As mentioned above, the present invention provides electrical equipment that uses SF ₆ gas with a recess for a liquid reservoir at the bottom of the gas insulated equipment tank, collects liquefied SF ₆ in the recess, and installs the liquefied SF 6 in contact with the partition wall of the recess. At the same time, a bellows or spring-loaded tray is installed at the bottom of the recess, and the heater circuit is opened and closed using the deflection caused by the gravity of the liquefied gas, thereby heating the liquefied gas. By doing this, even in the harsh winter months of cold regions,
This has the effect of preventing SF ₆ gas from liquefying and allowing equipment to operate normally. In addition to economical advantages such as the fact that the cost is extremely low compared to methods such as collecting liquefied gas in a reservoir recess and continuously heating it, and saving electric energy for heating, the device can be made smaller and lighter. This has the effect of ensuring that the equipment can be operated automatically even in severe cold weather.

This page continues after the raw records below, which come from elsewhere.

Organism: Homo sapiens
Source: Enrichr library lncHUB lncRNA Co-Expression
Set type: genes whose expression correlates most with the named gene across public RNA-seq samples
Resource: https://amp.pharm.mssm.edu/lnchub/

Genes (100):
- KIAA0513 (KIAA0513)
- DLGAP3 (DLG associated protein 3)
- ERC2 (ELKS/RAB6-interacting/CAST family member 2)
- CACNG8 (calcium voltage-gated channel auxiliary subunit gamma 8)
- HIPK4 (homeodomain interacting protein kinase 4)
- HTR2A (5-hydroxytryptamine receptor 2A)
- PRRT2 (proline rich transmembrane protein 2)
- GABRA4 (gamma-aminobutyric acid type A receptor subunit alpha4)
- SNCB (synuclein beta)
- GRIN2B (glutamate ionotropic receptor NMDA type subunit 2B)
- GNG3 (G protein subunit gamma 3)
- KCNJ9 (potassium inwardly rectifying channel subfamily J member 9)
- CALM3 (calmodulin 3)
- SLC12A5 (solute carrier family 12 member 5)
- CHD5 (chromodomain helicase DNA binding protein 5)
- CCK (cholecystokinin)
- SCGB3A1 (secretoglobin family 3A member 1)
- PACSIN1 (protein kinase C and casein kinase substrate in neurons 1)
- MAP1A (microtubule associated protein 1A)
- NPTXR (neuronal pentraxin receptor)
- FBXL16 (F-box and leucine rich repeat protein 16)
- DIRAS2 (DIRAS family GTPase 2)
- SCN2B (sodium voltage-gated channel beta subunit 2)
- DNAJC6 (DnaJ heat shock protein family (Hsp40) member C6)
- SLC17A7 (solute carrier family 17 member 7)
- SYN2 (synapsin II)
- GRIN1 (glutamate ionotropic receptor NMDA type subunit 1)
- SYT16 (synaptotagmin 16)
- C11orf87 (chromosome 11 open reading frame 87)
- C1QL3 (complement C1q like 3)
- RAB3A (RAB3A, member RAS oncogene family)
- ENC1 (ectodermal-neural cortex 1)
- MYT1L (myelin transcription factor 1 like)
- AK5 (adenylate kinase 5)
- SCN2A (sodium voltage-gated channel alpha subunit 2)
- CREG2 (cellular repressor of E1A stimulated genes 2)
- PNMA8C (PNMA family member 8C)
- STX1B (syntaxin 1B)
- CPNE6 (copine 6)
- ELMOD1 (ELMO domain containing 1)
- SH3GL2 (SH3 domain containing GRB2 like 2, endophilin A1)
- NEUROD6 (neuronal differentiation 6)
- RGS7BP (regulator of G protein signaling 7 binding protein)
- CCKBR (cholecystokinin B receptor)
- SLC6A7 (solute carrier family 6 member 7)
- CHN1 (chimerin 1)
- FRMPD4 (FERM and PDZ domain containing 4)
- PHF24 (PHD finger protein 24)
- PRKAR1B (protein kinase cAMP-dependent type I regulatory subunit beta)
- CNKSR2 (connector enhancer of kinase suppressor of Ras 2)
- SCN8A (sodium voltage-gated channel alpha subunit 8)
- KCNS2 (potassium voltage-gated channel modifier subfamily S member 2)
- RBFOX1 (RNA binding fox-1 homolog 1)
- NSF (N-ethylmaleimide sensitive factor, vesicle fusing ATPase)
- SLC4A10 (solute carrier family 4 member 10)
- NCDN (neurochondrin)
- PHYHIP (phytanoyl-CoA 2-hydroxylase interacting protein)
- DDN (dendrin)
- YWHAH (tyrosine 3-monooxygenase/tryptophan 5-monooxygenase activation protein eta)
- TAFA1 (TAFA chemokine like family member 1)
- HPCA (hippocalcin)
- BSN (bassoon presynaptic cytomatrix protein)
- KIF5A (kinesin family member 5A)
- NRGN (neurogranin)
- KCNV1 (potassium voltage-gated channel modifier subfamily V member 1)
- NAPB (NSF attachment protein beta)
- KCNJ4 (potassium inwardly rectifying channel subfamily J member 4)
- CAMK2A (calcium/calmodulin dependent protein kinase II alpha)
- VSNL1 (visinin like 1)
- HTR5A (5-hydroxytryptamine receptor 5A)
- CA11 (carbonic anhydrase 11 (inactive))
- SNAP25 (synaptosome associated protein 25)
- GABRA5 (gamma-aminobutyric acid type A receptor subunit alpha5)
- ADAM11 (ADAM metallopeptidase domain 11)
- SVOP (SV2 related protein)
- SMIM43 (small integral membrane protein 43)
- CER1 (cerberus 1, DAN family BMP antagonist)
- GABRA1 (gamma-aminobutyric acid type A receptor subunit alpha1)
- TBR1 (T-box brain transcription factor 1)
- HPCAL4 (hippocalcin like 4)
- SV2B (synaptic vesicle glycoprotein 2B)
- CYP46A1 (cytochrome P450 family 46 subfamily A member 1)
- RASGRF1 (Ras protein specific guanine nucleotide releasing factor 1)
- PRKCG (protein kinase C gamma)
- LEFTY2 (left-right determination factor 2)
- DNM1 (dynamin 1)
- PTPN5 (protein tyrosine phosphatase non-receptor type 5)
- RFPL1 (ret finger protein like 1)
- SYN1 (synapsin I)
- DLG4 (discs large MAGUK scaffold protein 4)
- OR14I1 (olfactory receptor family 14 subfamily I member 1)
- CAMKV (CaM kinase like vesicle associated)
- MCHR2 (melanin concentrating hormone receptor 2)
- CELF5 (CUGBP Elav-like family member 5)
- CACNG3 (calcium voltage-gated channel auxiliary subunit gamma 3)
- GRM2 (glutamate metabotropic receptor 2)
- SYT1 (synaptotagmin 1)
- SULT4A1 (sulfotransferase family 4A member 1)
- ARHGDIG (Rho GDP dissociation inhibitor gamma)
- MAST3 (microtubule associated serine/threonine kinase 3)

Gene list: LINC01332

[Brief explanation of the drawing]

Figure 1 is a gas pressure-temperature characteristic curve diagram of SF ₆ gas.
Fig. 2 is a schematic diagram of a gas shield disconnector showing an embodiment of the present invention, and Figs. 3a and 3b are local enlarged views and circuit diagrams of an embodiment of the liquefaction detection and heater control device shown in Fig. 2. Figures 4a and 4b are partially enlarged views and circuit diagrams of another embodiment of the liquefaction detection and heater control device. DESCRIPTION OF SYMBOLS 1... Gas chamber disconnector, 2... Tank, 3... Liquefied gas, 4... SF ₆ gas, 5... Recess, 6... Liquefaction detection and heater control device, 7... Heater, 8...
...tank bottom, 9 ... bellows, 10 ... micro switch, 11 ... electromagnetic switch, 12 ... operation coil, 13 ... saucer, 14 ... outer box, A ...
Gas pressure-temperature characteristic curve, B... liquefaction curve.

Claims (1)

[Scope of utility model registration request] A recess is provided at the bottom of the gas insulated electrical equipment tank,
In order to make the recess the deepest part, the bottom of the tank is sloped, and a heating device is placed close to the outer wall of the recess so that the lower part of the outside of the tank can be moved to communicate with the inside of the recess. 1. A gas-insulated electrical device comprising a device that opens and closes the electrical circuit for the heating device by the operation of a switch that operates in conjunction with the displacement of the receiving tray.